Costs and benefits of shortcut-use

We confirmed that LS trial durations were much longer than DS ((μ LS ) = − 0.82, CI = [− 0.90, − 0.74]) and SS trial durations ((μ LS ) = − 0.38, CI = [− 0.65, − 0.11]; Supplementary Table S5 ); in other words, using either shortcut resulted in a faster trial. Finally, we looked at the switch costs associated with using the shortcut. Model 4.1 had the lowest WAIC values (Supplementary Table S6 ). It suggests, although tentatively, that switching between LS and DS strategies resulted in a slightly slower first response time ((μ LS ) = 0.09, CI = [− 0.01, 0.20]) compared to trials in which participants repeated their previous strategy. However, these results should be interpreted cautiously.

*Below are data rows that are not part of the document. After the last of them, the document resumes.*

A KEGG organism pathway
Organism: Ochotona curzoniae (black-lipped pika) (Eukaryotes > Animals > Mammals > Lagomorpha)

[Interactions and regulation (reference wiring, genes placed by orthology)]
  EGF activates EGFR.
  EGFR activates PLCG1/PLCG2 and SHC1 group (SHC1, SHC2, SHC3, SHC4) by phosphorylation.
  EGFR activates PIK3CD group (PIK3CD, PIK3CA, PIK3CB, PIK3R1, PIK3R2, 121154758 [PIK3R1_2_3]).
  PLCG1/PLCG2 activates D-myo-Inositol 1,4,5-trisphosphate and Diacylglycerol.
  Diacylglycerol activates PRKCA/PRKCB/PRKCG.
  PRKCA/PRKCB/PRKCG indirectly activates HRAS/KRAS/NRAS.
  HRAS/KRAS/NRAS activates BRAF group (BRAF, RAF1, ARAF, 121166730 [ARAF]) and PIK3CD group.
  PIK3CD group activates Phosphatidylinositol-3,4,5-trisphosphate.
  Phosphatidylinositol-3,4,5-trisphosphate activates AKT3/AKT1/AKT2.
  AKT3/AKT1/AKT2 activates MTOR by phosphorylation.
  BRAF group activates MAP2K1/MAP2K2 by phosphorylation.
  MAP2K1/MAP2K2 activates MAPK3/MAPK1 by phosphorylation.
  SHC1 group activates GRB2.
  GRB2 activates SOS2/SOS1.
  SOS2/SOS1 activates HRAS/KRAS/NRAS.
  TGFA activates EGFR.
  PDGFA/PDGFB activates PDGFRA/PDGFRB.
  PDGFRA/PDGFRB activates PLCG1/PLCG2 and SHC1 group by phosphorylation.
  PDGFRA/PDGFRB activates PIK3CD group.
  IGF1 activates IGF1R.
  IGF1R activates PLCG1/PLCG2 and SHC1 group by phosphorylation.
  IGF1R activates PIK3CD group.
  Calcium cation activates CALML3 group (CALML3, CALML5, CALML4, CALM1, CALM3, CALM2) and PRKCA/PRKCB/PRKCG.
  CALML3 group activates CAMK1D group (CAMK1D, CAMK1G, CAMK1, CAMK2B, CAMK2D, CAMK2G, CAMK2A, CAMK4).
  CAMK1D group indirectly activates HRAS/KRAS/NRAS.
  121144792 [CDKN2A] has lost its interaction with MDM2.
  MDM2 inhibits TP53.
  TP53 induces expression of CDKN1A.
  CDKN1A inhibits the complex of CCND1 + CDK4/CDK6.
  The complex of CCND1 + CDK4/CDK6 phosphorylates RB1.
  RB1 dissociates from E2F1/E2F2/E2F3.
  PTEN has lost its interaction with Phosphatidylinositol-3,4,5-trisphosphate.
  D-myo-Inositol 1,4,5-trisphosphate activates PLCG1/PLCG2.
  121144792 [CDKN2A] has lost its interaction with the complex of CCND1 + CDK4/CDK6.
  TP53 has lost its interaction with CDKN1A, GADD45G/GADD45A/GADD45B, BAX, BAK1, DDB2 and POLK.
  The complex of CCND1 + CDK4/CDK6 phosphorylates RB1.

[Genes]
  PIK3CD (121161475): phosphatidylinositol 4,5-bisphosphate 3-kinase catalytic subunit delta isoform isoform X1 [K00922; EC 2.7.1.153]
  PIK3CA (121171187): phosphatidylinositol 4,5-bisphosphate 3-kinase catalytic subunit alpha isoform isoform X1 [K00922; EC 2.7.1.153]
  PIK3CB (121172364): phosphatidylinositol 4,5-bisphosphate 3-kinase catalytic subunit beta isoform [K00922; EC 2.7.1.153]
  PTEN (121153318): phosphatidylinositol-3,4,5-trisphosphate 3-phosphatase and dual-specificity protein phosphatase PTEN [K01110; EC 3.1.3.16, 3.1.3.48, 3.1.3.67]
  PLCG1 (121157332): (RefSeq) 1-phosphatidylinositol 4,5-bisphosphate phosphodiesterase gamma-1 isoform X1 [K01116; EC 3.1.4.11]
  CDK4 (121158194): cyclin-dependent kinase 4 [K02089; EC 2.7.11.22]
  CDK6 (121145659): cyclin-dependent kinase 6 [K02091; EC 2.7.11.22]
  BAX (121154854): apoptosis regulator BAX [K02159]
  CALML3 (121147970): (RefSeq) calmodulin-like protein 3 [K02183]
  CALML5 (121147978): (RefSeq) calmodulin-like protein 5 [K02183]
  CALML4 (121149239): (RefSeq) LOW QUALITY PROTEIN: calmodulin-like protein 4 [K02183]
  CALM1 (121152907): (RefSeq) calmodulin-1 isoform X1 [K02183]
  CALM3 (121154814): (RefSeq) calmodulin-3 [K02183]
  CALM2 (121164870): (RefSeq) calmodulin-2 [K02183]
  121154758: phosphatidylinositol 3-kinase regulatory subunit gamma isoform X1 [K02649]
  PIK3R1 (121155633): phosphatidylinositol 3-kinase regulatory subunit alpha isoform X1 [K02649]
  PIK3R2 (121163290): phosphatidylinositol 3-kinase regulatory subunit beta [K02649]
  PRKCA (121162506): (RefSeq) protein kinase C alpha type isoform X1 [K02677; EC 2.7.11.13]
  HRAS (121150013): GTPase HRas isoform X1 [K02833]
  SOS2 (121149186): son of sevenless homolog 2 isoform X1 [K03099]
  SOS1 (121164831): son of sevenless homolog 1 isoform X1 [K03099]
  POLK (121160272): DNA polymerase kappa [K03511; EC 2.7.7.7]
  EGF (121147500): pro-epidermal growth factor [K04357]
  PDGFA (121162743): platelet-derived growth factor subunit A isoform X1 [K04359]
  EGFR (121145630): epidermal growth factor receptor isoform X1 [K04361; EC 2.7.10.1]
  PDGFRA (121147270): platelet-derived growth factor receptor alpha [K04363; EC 2.7.10.1]
  GRB2 (121162574): growth factor receptor-bound protein 2 [K04364]
  BRAF (121170922): B-Raf proto-oncogene serine/threonine-protein kinase [K04365; EC 2.7.11.1]
  RAF1 (121166118): RAF proto-oncogene serine/threonine-protein kinase isoform X1 [K04366; EC 2.7.11.1]
  MAP2K1 (121149359): mitogen-activated protein kinase kinase 1 [K04368; EC 2.7.12.2]
  MAP2K2 (121163235): mitogen-activated protein kinase kinase 2 [K04369; EC 2.7.12.2]
  MAPK3 (121151568): (RefSeq) mitogen-activated protein kinase 3 [K04371; EC 2.7.11.24]
  MAPK1 (121171962): (RefSeq) mitogen-activated protein kinase 1 isoform X1 [K04371; EC 2.7.11.24]
  GADD45G (121144631): growth arrest and DNA-damage-inducible protein [K04402]
  GADD45A (121155214): growth arrest and DNA-damage-inducible protein [K04402]
  GADD45B (121163066): growth arrest and DNA-damage-inducible protein [K04402]
  TP53 (121169772): tumor protein p53 [K04451]
  AKT3 (121148020): RAC-gamma serine/threonine-protein kinase [K04456; EC 2.7.11.1]
  AKT1 (121152823): RAC-alpha serine/threonine-protein kinase isoform X1 [K04456; EC 2.7.11.1]
  AKT2 (121153647): RAC-beta serine/threonine-protein kinase isoform X1 [K04456; EC 2.7.11.1]
  CCND1 (121150074): G1/S-specific cyclin-D1 isoform X1 [K04503]
  CAMK2B (121145899): calcium/calmodulin-dependent protein kinase (CaM kinase) II [K04515; EC 2.7.11.17]
  CAMK2D (121147449): calcium/calmodulin-dependent protein kinase (CaM kinase) II [K04515; EC 2.7.11.17]
  CAMK2G (121153418): calcium/calmodulin-dependent protein kinase (CaM kinase) II [K04515; EC 2.7.11.17]
  CAMK2A (121154125): calcium/calmodulin-dependent protein kinase (CaM kinase) II [K04515; EC 2.7.11.17]
  IGF1R (121148868): (RefSeq) insulin-like growth factor 1 receptor isoform X1 [K05087; EC 2.7.10.1]
  PDGFRB (121154145): platelet-derived growth factor receptor beta isoform X1 [K05089; EC 2.7.10.1]
  IGF1 (121159418): insulin-like growth factor 1 [K05459]
  PLCG2 (121157882): (RefSeq) 1-phosphatidylinositol 4,5-bisphosphate phosphodiesterase gamma-2 isoform X1 [K05859; EC 3.1.4.11]
  CAMK4 (121151689): calcium/calmodulin-dependent protein kinase IV [K05869; EC 2.7.11.17]
  SHC1 (121168405): SHC-transforming protein 1 [K06279]
  RB1 (121163698): retinoblastoma-associated protein [K06618]
  E2F3 (121147827): transcription factor E2F3 [K06620]
  121144792: cyclin-dependent kinase inhibitor 2A [K06621]
  CDKN1A (121158527): cyclin-dependent kinase inhibitor 1 [K06625]
  MDM2 (121157644): (RefSeq) E3 ubiquitin-protein ligase Mdm2 isoform X1 [K06643; EC 2.3.2.27]
  MTOR (121161492): serine/threonine-protein kinase mTOR [K07203; EC 2.7.11.1]
  KRAS (121161136): (RefSeq) GTPase KRas isoform X1 [K07827]
  NRAS (121168598): (RefSeq) GTPase NRas [K07828]
  TGFA (121164886): transforming growth factor, alpha [K08774]
  CAMK1D (121147907): calcium/calmodulin-dependent protein kinase I [K08794; EC 2.7.11.17]
  CAMK1G (121160012): calcium/calmodulin-dependent protein kinase I [K08794; EC 2.7.11.17]
  CAMK1 (121166081): calcium/calmodulin-dependent protein kinase I [K08794; EC 2.7.11.17]
  121166730: A-Raf proto-oncogene serine/threonine-protein kinase [K08845; EC 2.7.11.1]
  ARAF (121168862): A-Raf proto-oncogene serine/threonine-protein kinase [K08845; EC 2.7.11.1]
  E2F2 (121156023): transcription factor E2F2 [K09389]
  DDB2 (121156460): DNA damage-binding protein 2 [K10140]
  BAK1 (121158492): Bcl-2 homologous antagonist/killer [K14021]
  PDGFB (121160477): platelet-derived growth factor subunit B [K17386]
  SHC2 (121163051): SHC-transforming protein 2 [K17447]
  SHC3 (121144985): SHC-transforming protein 3 [K17448]
  SHC4 (121148955): SHC-transforming protein 4 [K17449]
  E2F1 (121157404): transcription factor E2F1 [K17454]
  PRKCB (121151603): classical protein kinase C beta type [K19662; EC 2.7.11.13]
  PRKCG (121154931): classical protein kinase C gamma type [K19663; EC 2.7.11.13]

The pathway described above: Glioma - Ochotona curzoniae (black-lipped pika)
KEGG pathway ocz05214
Class: Human Diseases > Cancer: specific types
Pathway: Phosphotransferase system (PTS) - Paenibacillus sophorae
KEGG pathway psop02060
Organism: Paenibacillus sophorae (Prokaryotes > Bacteria > Bacilli > Paenibacillus)
Class: Environmental Information Processing > Membrane transport

The phosphoenolpyruvate (PEP)-dependent phosphotransferase system (PTS) is a major mechanism used by bacteria for uptake of carbohydrates, particularly hexoses, hexitols, and disaccharides, where the source of energy is from PEP. The PTS consists of two general components, enzyme I (EI) and histidine phosphocarrier protein (HPr), and of membrane-bound sugar specific permeases (enzymes II). Each enzyme II (EII) complex consists of one or two hydrophobic integral membrane domains (domains C and D) and two hydrophilic domains (domains A and B). EII complexes may exist as distinct proteins or as a single multidomain protein. The PTS catalyzes the uptake of carbohydrates and their conversion into their respective phosphoesters during transport. There are four successive phosphoryl transfers in the PTS. Initial autophosphorylation of EI, using PEP as a substrate, is followed by transfer of the phosphoryl group from EI to HPr. EIIA catalyzes the self-phosphoryl transfer from HPr after which the phosphoryl group is transferred to histidine or cysteine residues of EIIB. The sugar is transported through the membrane-bound EIIC and is phosphorylated by the appropriate sugar-specific EIIB.

## Interactions and regulation (reference wiring, genes placed by orthology)
- Key: -> activation, -| inhibition, => induced expression, =| repressed expression, --- binding, -+- dissociation, ..> indirect effect, -/- lost interaction, ... state change.
- ptsP -> KP014_27355 [ptsH] group (KP014_27355 [ptsH], KP014_11720 [ptsH], KP014_13980 [ptsH], KP014_15810 [ptsH]) (phosphorylation)
- KP014_27355 [ptsH] group -> KP014_25370 [crr]/KP014_05395 [crr]; KP014_24395 [scrA]/KP014_18065 [scrA]; KP014_13225 [bglF]/KP014_13800 [bglF]; the complex of treP + KP014_25370 [crr]/KP014_05395 [crr]; the complex of KP014_13950 [celB] + KP014_13965 [celA] + KP014_13955 [celC]; KP014_11165 [cmtB]/KP014_11155 [mtlA]; the complex of manZ/KP014_05685 [manZ] + KP014_05680 [manY]/KP014_12985 [manY] + KP014_12975 [manXa]/KP014_12980 [manX]; the complex of KP014_09325 [srlE] + KP014_09330 [srlB] + KP014_09320 [srlA]; KP014_05690 [gfrA]; ptsG/KP014_15725 [ptsG] (phosphorylation)
- KP014_25370 [crr]/KP014_05395 [crr] is linked to D-Glucose 6-phosphate (relation type not given)
- The complex of manZ/KP014_05685 [manZ] + KP014_05680 [manY]/KP014_12985 [manY] + KP014_12975 [manXa]/KP014_12980 [manX] is linked to D-Mannose 6-phosphate (relation type not given)
- ptsG/KP014_15725 [ptsG] is linked to D-Glucose 6-phosphate (relation type not given)
- KP014_25370 [crr]/KP014_05395 [crr] is linked to Maltose 6'-phosphate/D-Glucose 6-phosphate (relation type not given)
- KP014_05690 [gfrA] is linked to Fructoselysine 6-phosphate/Glucoselysine-6-phosphate (relation type not given)
- KP014_13225 [bglF]/KP014_13800 [bglF] is linked to Arbutin 6-phosphate/Salicin 6-phosphate (relation type not given)
- KP014_24395 [scrA]/KP014_18065 [scrA] is linked to Sucrose 6-phosphate (relation type not given)
- KP014_25370 [crr]/KP014_05395 [crr] is linked to Arbutin 6-phosphate/Salicin 6-phosphate/6-Phospho-beta-D-glucosyl-(1,4)-D-glucose (relation type not given)
- KP014_25370 [crr]/KP014_05395 [crr] is linked to N-Acetylmuramic acid 6-phosphate (relation type not given)
- The complex of treP + KP014_25370 [crr]/KP014_05395 [crr] is linked to alpha,alpha'-Trehalose 6-phosphate (relation type not given)
- The complex of KP014_09325 [srlE] + KP014_09330 [srlB] + KP014_09320 [srlA] is linked to Sorbitol 6-phosphate (relation type not given)
- KP014_11165 [cmtB]/KP014_11155 [mtlA] is linked to D-Mannitol 1-phosphate (relation type not given)
- The complex of KP014_13950 [celB] + KP014_13965 [celA] + KP014_13955 [celC] is linked to N,N'-Diacetylchitobiose 6'-phosphate/6-Phospho-beta-D-glucosyl-(1,4)-D-glucose (relation type not given)
- KP014_27355 [ptsH] group -> KP014_21690 [fruA]/KP014_09190 [fruA] (phosphorylation)
- D-Glucose is linked to KP014_25370 [crr]/KP014_05395 [crr] (relation type not given)
- D-Mannose is linked to the complex of manZ/KP014_05685 [manZ] + KP014_05680 [manY]/KP014_12985 [manY] + KP014_12975 [manXa]/KP014_12980 [manX] (relation type not given)
- pfkB is linked to beta-D-Fructose 1,6-bisphosphate (relation type not given)
- Maltose/D-Glucose is linked to KP014_25370 [crr]/KP014_05395 [crr] (relation type not given)
- D-Glucose/D-Glucoside is linked to ptsG/KP014_15725 [ptsG] (relation type not given)
- Fructoselysine/Glucoselysine is linked to KP014_05690 [gfrA] (relation type not given)
- Sucrose is linked to KP014_24395 [scrA]/KP014_18065 [scrA] (relation type not given)
- Arbutin/Salicin is linked to KP014_13225 [bglF]/KP014_13800 [bglF] (relation type not given)
- Arbutin/Salicin/Cellobiose is linked to KP014_25370 [crr]/KP014_05395 [crr] (relation type not given)
- alpha,alpha-Trehalose is linked to the complex of treP + KP014_25370 [crr]/KP014_05395 [crr] (relation type not given)
- N-Acetylmuramate is linked to KP014_25370 [crr]/KP014_05395 [crr] (relation type not given)
- D-Sorbitol is linked to the complex of KP014_09325 [srlE] + KP014_09330 [srlB] + KP014_09320 [srlA] (relation type not given)
- Mannitol is linked to KP014_11165 [cmtB]/KP014_11155 [mtlA] (relation type not given)
- Cellobiose/Chitobiose is linked to the complex of KP014_13950 [celB] + KP014_13965 [celA] + KP014_13955 [celC] (relation type not given)

## Genes
- ptsP (KP014_11725): phosphoenolpyruvate--protein phosphotransferase [K08483; EC 2.7.3.9]
- ptsP (KP014_15730): phosphoenolpyruvate--protein phosphotransferase [K08483; EC 2.7.3.9]
- KP014_27355: HPr family phosphocarrier protein [K02784]
- KP014_11720: HPr family phosphocarrier protein [K02784]
- KP014_13980: HPr family phosphocarrier protein [K02784]
- KP014_15810: HPr family phosphocarrier protein [K02784]
- ptsG (KP014_11715): glucose-specific PTS transporter subunit IIBC [K20118; EC 2.7.1.199]
- KP014_15725: glucose PTS transporter subunit IIA [K20118; EC 2.7.1.199]
- KP014_25370: PTS glucose transporter subunit IIA [K02777; EC 2.7.1.-]
- KP014_05395: PTS glucose transporter subunit IIA [K02777; EC 2.7.1.-]
- KP014_24395: sucrose-specific PTS transporter subunit IIBC [K02810; EC 2.7.1.211]
- KP014_18065: PTS transporter subunit EIIC [K02810; EC 2.7.1.211]
- KP014_13225: beta-glucoside-specific PTS transporter subunit IIABC [K02757; EC 2.7.1.-]
- KP014_13800: beta-glucoside-specific PTS transporter subunit IIABC [K02757; EC 2.7.1.-]
- KP014_25395: PTS transporter subunit EIIC [K02750; EC 2.7.1.208, 2.7.1.-]
- treP (KP014_14820): PTS system trehalose-specific EIIBC component [K02819; EC 2.7.1.201]
- KP014_11165: PTS sugar transporter subunit IIA [K02798; EC 2.7.1.197]
- KP014_11155: PTS mannitol transporter subunit IICBA [K02800; EC 2.7.1.197]
- KP014_13955: PTS lactose/cellobiose transporter subunit IIA [K02759; EC 2.7.1.196, 2.7.1.205]
- KP014_13965: hypothetical protein [K02760; EC 2.7.1.196, 2.7.1.205]
- KP014_13950: PTS transporter subunit EIIC [K02761]
- KP014_12975: mannose/fructose/sorbose PTS transporter subunit IIA [K02793; EC 2.7.1.191]
- KP014_12980: mannose/fructose/sorbose PTS transporter subunit IIB [K02794; EC 2.7.1.191]
- KP014_05680: PTS sugar transporter subunit IIC [K02795]
- KP014_12985: PTS mannose/fructose/sorbose transporter subunit IIC [K02795]
- KP014_05685: PTS system mannose/fructose/sorbose family transporter subunit IID [K02796]
- manZ (KP014_12990): PTS mannose transporter subunit IID [K02796]
- KP014_05690: PTS N-acetylglucosamine transporter subunit IIBC [K19506; EC 2.7.1.-]
- KP014_09330: PTS glucitol/sorbitol transporter subunit IIA [K02781; EC 2.7.1.198]
- KP014_09325: PTS glucitol/sorbitol transporter subunit IIB [K02782; EC 2.7.1.198]
- KP014_09320: PTS glucitol/sorbitol transporter subunit IIC [K02783]
- KP014_21690: fructose-specific PTS transporter subunit EIIC [K02770; EC 2.7.1.202]
- KP014_09190: fructose-specific PTS transporter subunit EIIC [K02770; EC 2.7.1.202]
- pfkB (KP014_09185): 1-phosphofructokinase [K00882; EC 2.7.1.56]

The current study replicated previous reports of cognitive set in the LS-DS task 12 , 13 , 34 , 35 . Specifically, 89% of American adult participants persisted with an inefficient but familiar strategy—the LS, despite the availability of the more efficient shortcut—the DS. We tracked participants’ gaze while they completed the LS-DS task to test the hypothesis that cognitive set stems from visual bias towards familiar strategies, resulting in the shortcut being overlooked. However, this was not supported. Prior to using the LS, participants often fixated on the location of the Triangle, suggesting that they saw the shortcut but still did not use it. Next, we measured shortcut-use following a video demonstration of the DS, to look at whether cognitive set would be broken once participants learned that the DS was a viable alternative. These Informed participants were 24 × times as likely to use the shortcut as Controls , who were shown a video of the LS. However, for 10 Informed participants (29.4%), shortcut-use remained negligible, mean 0.85% (SD 1.80%) of correct POST trials.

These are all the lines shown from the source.